Was die Akkulaufzeit anbelangt, gibt Sony an, dass die Kopfhörer bei eingeschaltetem Noise-Cancelling (ANC) etwa 30 Stunden und bei ausgeschaltetem ANC etwa 50 Stunden halten. Die tatsächliche Laufzeit variiert natürlich je nach Lautstärke - und auch verwendetem Codec. Laut Sony sorgt eine 10-minütige Ladezeit für etwa 5 Stunden Wiedergabe, eine vollständige Ladezeit wird vom Hersteller allerdings nicht genannt.

Gewohnte Kommandos

Die Bedienung der Kopfhörer erfolgt wie man es bei Sony gewohnt ist über physische Tasten und ein Touchpanel an den Ohrmuscheln. An der linken Muschel befinden sich die Tasten für Ein/Aus und Pairing, Noise Cancelling/Ambient und eben besagte ULT-Taste. Ein Druck auf die Taste zur Umgebungsgeräuschunterdrückung wechselt standardmäßig zwischen den Modi Noise Cancelling und Ambient, wobei über die App weitere Optionen vorgenommen werden können.

Auf der rechten Ohrmuschel befindet sich ein Touchpanel, das weitere Steuerungen übernimmt. Ein doppeltes Tippen steuert die Wiedergabe und verwaltet Anrufe, durch Wischen nach vorne oder hinten wechselt man die Titel und mit einem Wischen nach oben oder unten lässt sich die Lautstärke regulieren. Ein langes Drücken aktiviert den Sprachassistenten oder lehnt einen eingehenden Anruf ab. Die Touch-Steuerung ist einfach zu bedienen, wenn man sie einmal verinnerlicht hat – Fehler können sich bei der Nutzung dennoch immer wieder einschleichen.

Hier kommt die Bass-Keule

Klanglich dürften Sony Neulinge tatsächlich ideal für Bassliebhaber sein – mit Einstellungen, die von moderat bis eindeutig übertrieben reichen. Der "ULT 1" Modus verstärkt den Bass, wobei die Musik noch ausgewogen bleibt, und eignet sich für eine breite Palette von Musikgenres, wie sie der Testparcours abzubilden versucht.
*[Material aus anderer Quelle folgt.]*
Column: mmc2.xlsx-Table_S43-Basal
Genes (576): GFRA1, MEPE, TTC6, ARHGAP36, SLC6A14, SCGB2A2, ACSM5, CGA, RNF183, TFF3, ODAM, SFRP1, PENK, GLYAT, TUBA3E, CACNG1, ANGPTL7, ZSCAN4, CLVS2, ALB, AFF3, AK5, C10orf71, CAPN8, MMP17, PROK1, CAPN6, C6orf15, LEP, CLU, PIGR, MISP, FGG, TRH, TF, MPV17L, TMEM100, TUNAR, IGFBP1, TTN, NTNG1, TOX3, SPAG6, IRS4, GRIA4, TRIM54, NWD2, PDIA2, GABRB3, SULT1C3, GFAP, XIRP2, PLEKHS1, DAPL1, SEMA3E, SSTR1, CYP2A7, DDC, MGP, LRP1B, LTF, ADH7, LY6G6C, MYOC, MYOZ3, NEUROG2, CCL28, RBP4, ABCC12, BTNL9, DPP10, SCN4A, DMBT1, MGAT4C, TPRG1, GSTM5, DCDC1, PI3, PDZRN4, AR, SCGB1D2, RPS4Y1, PLA2G2A, CES4A, ROBO2, CAMK2B, KCNJ3, SCGB2A1, L1CAM, SYT4, KLK3, WDR17, HPX, ABCC8, BRINP3, BPIFB1, FLNC, HGD, C6, UPK3A, CSN1S1, PGC, DEFB132, CLEC3A, TIMP4, SORCS1, SCARA5, DKK1, LGR5, CIDEC, C8B, TTYH1, POU6F2, PADI3, CTNND2, SCUBE1, ATP1A4, IRX2, ALDH3A1, AGTR1, COL2A1, TFAP2B, UGT2B17, CLDN10, SRRM3, KRTDAP, NEK10, OXTR, IL20, AMBP, SYT1, TPSD1, DHRS9, SLC27A6, TSPAN8, HSPB6, PCDH9, TFF1, CA8, BTN1A1, KCNJ16, PEBP4, ATRNL1, SLC7A2, IP6K3, SPDEF, RHBDL3, ABHD12B, ARPP21, FLRT3, PI16, POU3F3, FGF10, UCP1, KLK13, MYO18B, ANK1, TFPI2, STC2, CNTNAP2, SLC39A2, IGDCC3, CFD, SLITRK6, VIT, KLK14, CDH19, LYPD6, CXCL14, OBP2B, ENPP3, CDH7, SLC7A3, PHF21B, SERPINA5, THRSP, CD177, CHRDL1, MAOB, ARX, PCOLCE2, PAX2, ACTA1, SCG3, CRABP1, SPRR1B, GPD1, DSG3, MYH1, PKIA, ADARB2, SCGB1A1, FRZB, SDR16C5, ATP8A2, KCNK3, MYL3, MRAP, UGT2B11, DIO3, PLIN4, CSF3, CYP4F8, KLK12, FCN2, SAA2-SAA4, ABCA8, KRT16, SPRR2A, FCGR3B, CHAD, FOSB, ATP13A5, TNNT3, ZMAT4, CASQ2, MUC6, SERPINA9, CTSE, HBB, DCX, GRIK3, BRINP2, TRABD2B, MT1A, JPH1, BNIPL, GJB6, PPP2R2C, SPHKAP, FBP2, CYP4F12, SCEL, CYP4F22, SLC13A2, STAC2, BPIFB2, CYP4X1, PLP1, HSPB7, AMPD1, PLA2G4E, SYT9, CCL18, PNMT, PPP1R1A, FLG, PLIN1, SEZ6L, EPO, SLC27A2, FOXI1, SCGB3A1, PRRG3, SPOCK3, ABRA, CYP4F11, CRYM, GDF10, PAX5, SCN7A, FOLR1, AGXT, KLHDC7A, KCNC2, CPB1, MS4A1, RANBP3L, IRX1, ALOX15B, ADH1C, ARC, ADAMTS19, SLCO1A2, KLK5, ITIH6, TNMD, DCDC2, MSX2, ALDH1L1, MLPH, PRG4, SERPINA11, IRX4, MYOZ2, FAM9C, GPR12, PRSS35, HS3ST4, STMND1, MYBPC1, KLK11, CXCL17, IL13RA2, SOX2, SIM1, AQP7, TMEM132C, HS6ST3, TTC36, IGSF1, APOB, UGT2B15, LONRF2, DNAJC22, FOXA1, LGALS7B, CLGN, CITED1, NPY5R, WIF1, SLITRK1, CIDEA, GHRH, ADAMTS15, FBXO40, G0S2, LRRN3, SLC4A4, MAPK8IP2, RET, ART4, PPP1R1B, NLRP5, SHISA2, SCD, FHL1, C6orf141, PI15, CYP26A1, FABP7, ZG16B, FAT3, PLIN5, CAPN13, MYF6, KRT13, CFTR, DNER, CLCA2, EMILIN3, LALBA, PEG3, AGR3, SHISA9, HEPACAM, C7, XDH, F7, ASB11, ACMSD, BNC1, CEACAM5, UGT3A2, GLRA3, SLC19A3, AGR2, EDN3, CA4, NR0B1, EFNB3, PTPRZ1, FSIP1, CD300LG, SPTSSB, LRP2, HEPACAM2, HPGD, SIGLEC15, LRRC26, MYPN, CA3, SLC44A4, NXPH1, DLX2, LBP, ZBTB16, UGT2B28, CEACAM6, KLHL30, SPMIP5, FUT6, CD36, KRT6A, CP, IYD, CHST9, LHCGR, SOWAHA, CALML3, NPY2R, EPHA7, DRD1, MLXIPL, NRAP, OGN, LGALS12, PGLYRP2, GPX2, COL4A6, SLC25A48, AKR1C2, LRG1, PVALB, KLK2, ACVR1C, MS4A8, AMTN, CADM3, WNK4, RORB, PNLIPRP3, LRRN4CL, LSAMP, CES1, HAO2, PIP, AQP4, GSTA1, NTS, SLC26A3, MALRD1, ADH1B, CKB, SPX, NDP, GABRA2, DSG1, AKR1B15, SHISA3, TPSAB1, NOVA1, PRR15, CST9, SLC5A8, CUX2, PCSK2, FGFBP2, PTPRT, SGCG, PGR, SYTL5, CCL21, DNAJC12, TPSB2, GJB1, GRPR, LPL, CSN3, SMR3B, CLSTN2, MMP7, RIMS4, HP, DLX1, GPR88, LACRT, KRT5, CDH12, NPY1R, MLC1, FDCSP, BMP3, FGB, BMP7, ARHGAP40, GREB1, SLC9A2, BMP5, AADAC, PLCXD3, KCNIP2, MAPT, TMPRSS6, NOS1, HABP2, GP2, RAB6C, CYP4Z1, APOD, CYP2A6, SCN1A, GDF15, SFTPB, OLFM4, DEFB1, TMPRSS4, CSN2, ADAMTS16, TAT, CALML5, TRIM55, ANKFN1, ACTG2, CBLN2, SLIT1, SERHL2, FGL1, RBM24, SERPINA6, KCNA1, C4BPA, ATP12A, GPM6A, SCGN, BCHE, BEX1, KNDC1, FLG2, DLK1, PIK3C2G, SYNPO2L, CA6, FABP4, CACNG4, UGT2B4, HSD3B1, HBA2, SLC5A7, ADIPOQ, EEF1A2, SMYD1, VSTM2A, TMEM213, ANKRD30A, TRDN, FAM3D, EGF, MPPED1, SCUBE2, KRT6C, CTTNBP2, LRRC31, HPD, AKR1B10, LIPF, DCD, AKR7A3, GATA3, TMPRSS11E, HMGCS2, RLN2, B4GALNT2, SLC6A2, FGA, MIA, MAGEB17, CMYA5, LCN2, ELOVL2, CCNO, WFDC2, DES, MYL7, COL6A6, SFTPA2, SPINK8, CLIC6, BCAS1, AQP5, TAC1, HUNK, GPIHBP1, SLC7A10, SLC7A4, NTRK2, CASQ1, CYP1A1, ARMC3, MYOM2, C14orf180, COL17A1, CSMD1, DEGS2, SMTNL2, ERBB4
Paper: PMC12207724
Source: Rummagene, which extracts columns of genes from supplementary tables. Genes are given as human symbols even where the study used another organism, and not in the table's order.

Column: Supplementary_Data2.pdf-0-Gene
Genes (7): MYO7A, KRT36, SERPINH1, UGT1A1, TECPR1, CHRNE, MYH13
Paper: PMC10097812
Source: Rummagene, which extracts columns of genes from supplementary tables. Genes are given as human symbols even where the study used another organism, and not in the table's order.

Column: 41598_2023_32744_MOESM2_ESM.docx-0-Gene_symbol
Caption: Foster City, CA, USA. The 2−ΔΔCT method was used for data analysis22. Supplementary Table **S1**  Supplementary Information 2
Genes (8): ADORA2A, BCL2, CSF1, IL6, PTPN6, RAC2, SOCS3, STAT1

Column: 41598_2023_Article_32744.nxml--Gene_Symbol
Caption: I/R injury model, we performed transcriptome analysis using RNA-seq transcriptome array. A total of **1**  Expression levels of inflammation-related differentially expressed genes between the OGD and non-OGD groups and the OGD and OGD + PDRN groupsCSF1IL-6STAT1PTPN6RAC2
Genes (5): CSF1, IL6, PTPN6, RAC2, STAT1
Paper: PMC12590879
Gene lists read by software from the paper's tables and supplementary files (Rummagene). Names were converted to human gene symbols, whatever the organism studied; row order is not kept.

Column: 12882_2025_4554_MOESM1_ESM.docx-1-Target_Gene
Genes (10): AKAP10 DDAH1 KCNIP3 KCTD18 P2RX2 PACRGL SLC35E2B UBE4B USP54 ZSWIM6
Column: 41598_2022_24211_MOESM3_ESM.xlsx-Both_E2_upregulated-Supplemental_Table_S1_Differentially_Expressed_Genes
Caption: (4) genes that are specific to Ishikawa (n = 1570) (Fig. 4c, Supplemental Table **S1**)  Supplementary Table S1
Genes (113): ABCE1, ABHD11, ALPG, AMOTL2, ARHGAP26, ARL4D, BAG5, BAZ1A, BHLHE40, BRI3BP, BRIX1, CA2, CA8, CARD10, CCDC146, CCND1, CCT2, CCT5, CCT6A, CDC25A, CEBPB, CILP, COBL, DDX21, DHX37, DKC1, DUSP2, EBNA1BP2, EPB41L2, ESPN, ETF1, FAM8A1, FZD5, GCNT1, GNL3, GSAP, GTPBP4, HEATR1, HES2, HK2, HNRNPAB, HR, HSD11B2, HSPH1, IGF1R, IGFBP4, IL17RB, IL6R, KDM7A, MFAP3L, MICAL2, MN1, MRTO4, NARS2, NCOA4, NOLC1, NOP14, NOP16, NPAS3, NRCAM, NRIP1, NRP2, ODC1, PES1, PGR, PIM1, PLPP3, POC1B, PRKAG2, PRR5L, PUM3, PUS7, PXK, QSOX2, RBBP7, RBM24, RDH10, RDX, RGS10, RHOU, RINT1, RIOK1, RPF2, RRAS2, RRP1, RRP12, RRS1, SLC1A5, SLC25A36, SLC30A1, SLC39A14, SLC39A8, SLC3A2, SLC7A5, SLIT3, SPATA13, STX18, TAF13, TASOR2, TCP1, TFCP2L1, TIPARP, TNFRSF10A, TRIM25, TRIM36, TRPC6, TSKU, TSR1, UTP18, UTP20, WDR3, WDR43, ZNF639
Gene lists read by software from the paper's tables and supplementary files (Rummagene). Names were converted to human gene symbols, whatever the organism studied; row order is not kept.

Genes (221): A4GALT, ABHD5, ABHD6, ACAA2, ACOT2, ACOX2, ACSL5, ACSM3, ACSS2, ACY1, ADAMTS12, ADGRG2, ADGRL3, ADRA2C, AGPAT1, AGPAT3, ALCAM, ALDH6A1, AMACR, ANKRD12, ANKRD36C, APC2, APOL1, APOL3, ARHGAP4, ARHGAP45, ARHGAP9, ARPC1B, ASB16, ATP6V0C, BATF, BCKDHB, BEAN1, BIRC3, BOD1L1, BRSK2, BST2, C22orf23, CCDC85B, CCDC86, CCL27, CCR7, CD40, CD8A, CDC42EP5, CERS4, CERS6, CLDN5, CLDN8, CLMP, CPT2, CPXM1, CRMP1, CRTAC1, CTNND2, CUX2, CXCL10, CXCL9, CYGB, CYP39A1, CYTH4, DAG1, DENND1C, DHRS9, DOCK10, EIF1AD, EMILIN1, ETV7, EVA1B, EXOC3L1, F12, FAM222B, FAM234A, FAXDC2, FERMT3, FOXC1, FSTL3, G0S2, GABRA4, GAS2L1, GATA2, GATA6, GATAD2B, GBP5, GJC2, GLYATL1, GNAL, GPHN, GPR132, GZMB, HACL1, HAGHL, HBB, HELB, HIPK2, HK3, HLCS, HSBP1L1, HYAL1, IFFO1, IGFL1, IGSF22, IL3RA, INHBA, INSIG1, IQCK, IRF1, ISM1, KLK1, KLK14, KNSTRN, KRT13, LAX1, LIPE, LPCAT3, LTB, MASP2, MCCC2, METRN, MGST1, MMP17, MOSPD2, MUC1, MXRA8, MYO1F, MYO1G, NLRC3, NLRC5, NOS3, NRIP2, NTAN1, NUDT7, OLAH, OPN1SW, OTX1, PAFAH2, PCDH17, PDZK1, PERM1, PITX1, PKDCC, PKIB, PKN1, PLA2G2A, PLIN2, PPFIA1, PRF1, PRRX2, PSMB9, PTGDS, PTGIR, PTH1R, PTX3, PWWP2B, PXMP2, RAB37, RARRES2, RCN3, RGL4, RGMB, RGP1, RNF185, RORC, S1PR4, SAMD9L, SC5D, SCARF2, SEMA6B, SGPP2, SHMT1, SIGLEC1, SLC16A8, SLC1A7, SLC25A17, SLC25A23, SLC25A35, SLC26A3, SLC27A2, SLC31A2, SLC51A, SLC9A1, SNAP29, SNX22, SOD3, SPRN, STAB1, STMN2, SYN2, TBC1D10C, TECR, TGFB2, THRSP, TLR5, TM7SF3, TMEM121, TMEM140, TMEM164, TMEM204, TMEM266, TMPRSS11E, TNFAIP2, TP53INP2, TRIM24, TSSC4, VAV1, VWA1, WASL, ZAP70, ZBED3, ZBTB20, ZC3HAV1L, ZDHHC9, ZFHX4, ZIC1, ZNF136, ZNF189, ZNF43, ZNF667, ZNF675, ZNF775, ZNF787
Column: DataSheet1.docx-11-gene

Genes (22): AOX1, CCR5, CD274, CHRNA1, ESRRG, GRIN3B, HBA1, HLA-B, HPRT1, ITK, JAK3, LCK, LIPE, LPL, LTF, MMP3, NNMT, NOS1, NOS3, PLA2G2A, SLC47A1, TNFSF13B
Column: DataSheet1.docx-13-Targeted_genes

Paper: PMC12375577
Paper: PMC8791753
Source: Rummagene, which extracts columns of genes from supplementary tables. Genes are given as human symbols even where the study used another organism, and not in the table's order.

Column: JO2022-4599305.nxml--Molecular_mark
Caption: this diagnostic model had the highest diagnostic efficiency in previous studies [6, 7, 17–21] (**Table 4**)  Comparison of the previous diagnosis model and the diagnosis model of this studyDCT, KRT3, KRT76, and FAM3BPAX5EZH2CKS1BSMAD4METALDH1A1 and ALDH1A2SPP1
Genes (6): EZH2, SMAD4, CKS1B, SPP1, MET, PAX5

Im Gegensatz dazu liefert der "ULT 2" Modus einen übermäßig starken Bass, der die Mitten und Höhen überdeckt und somit die Musik in manchen Fällen unklar und überladen wirken lässt. Hier kann man je nach gewähltem Track eher schon von einer Bass-Keule sprechen, die den restlichen Sound niederknüppelt.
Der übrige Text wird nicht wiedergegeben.